Problem details: Every line of the material below should be copied exactly.

Records supplied:
Organism: Pseudomonas kuykendallii. Proteins placed by automatic annotation (unreviewed entries).

Member: anhydro-N-acetylmuramic acid kinase (EC 2.7.1.170). Genes: anmK (SAMN05216287_1022, A0A1H2TKZ4)
  1,6-anhydro-N-acetyl-beta-muramate + ATP + H2O = N-acetyl-D-muramate 6-phosphate + ADP + H(+) [RHEA:24952]

Pathway: 1,6-anhydro-N-acetylmuramate degradation (amino-sugar metabolism) in Pseudomonas kuykendallii.
1,6-anhydro-N-acetylmuramate degradation in Litoreibacter meonggei

Class: Amino-sugar metabolism. Proteins placed by automatic annotation (unreviewed entries).

Member: anhydro-N-acetylmuramic acid kinase (EC 2.7.1.170). Genes: anmK (BCF46_1468, A0A497WRQ1)
  1,6-anhydro-N-acetyl-beta-muramate + ATP + H2O = N-acetyl-D-muramate 6-phosphate + ADP + H(+) [RHEA:24952]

Result of the task:
Organism: Pseudomonas kuykendallii. Proteins placed by automatic annotation (unreviewed entries).

Member: anhydro-N-acetylmuramic acid kinase (EC 2.7.1.170). Genes: anmK (SAMN05216287_1022, A0A1H2TKZ4)
  1,6-anhydro-N-acetyl-beta-muramate + ATP + H2O = N-acetyl-D-muramate 6-phosphate + ADP + H(+) [RHEA:24952]

Pathway: 1,6-anhydro-N-acetylmuramate degradation (amino-sugar metabolism) in Pseudomonas kuykendallii.
1,6-anhydro-N-acetylmuramate degradation in Litoreibacter meonggei

Class: Amino-sugar metabolism. Proteins placed by automatic annotation (unreviewed entries).

Member: anhydro-N-acetylmuramic acid kinase (EC 2.7.1.170). Genes: anmK (BCF46_1468, A0A497WRQ1)
  1,6-anhydro-N-acetyl-beta-muramate + ATP + H2O = N-acetyl-D-muramate 6-phosphate + ADP + H(+) [RHEA:24952]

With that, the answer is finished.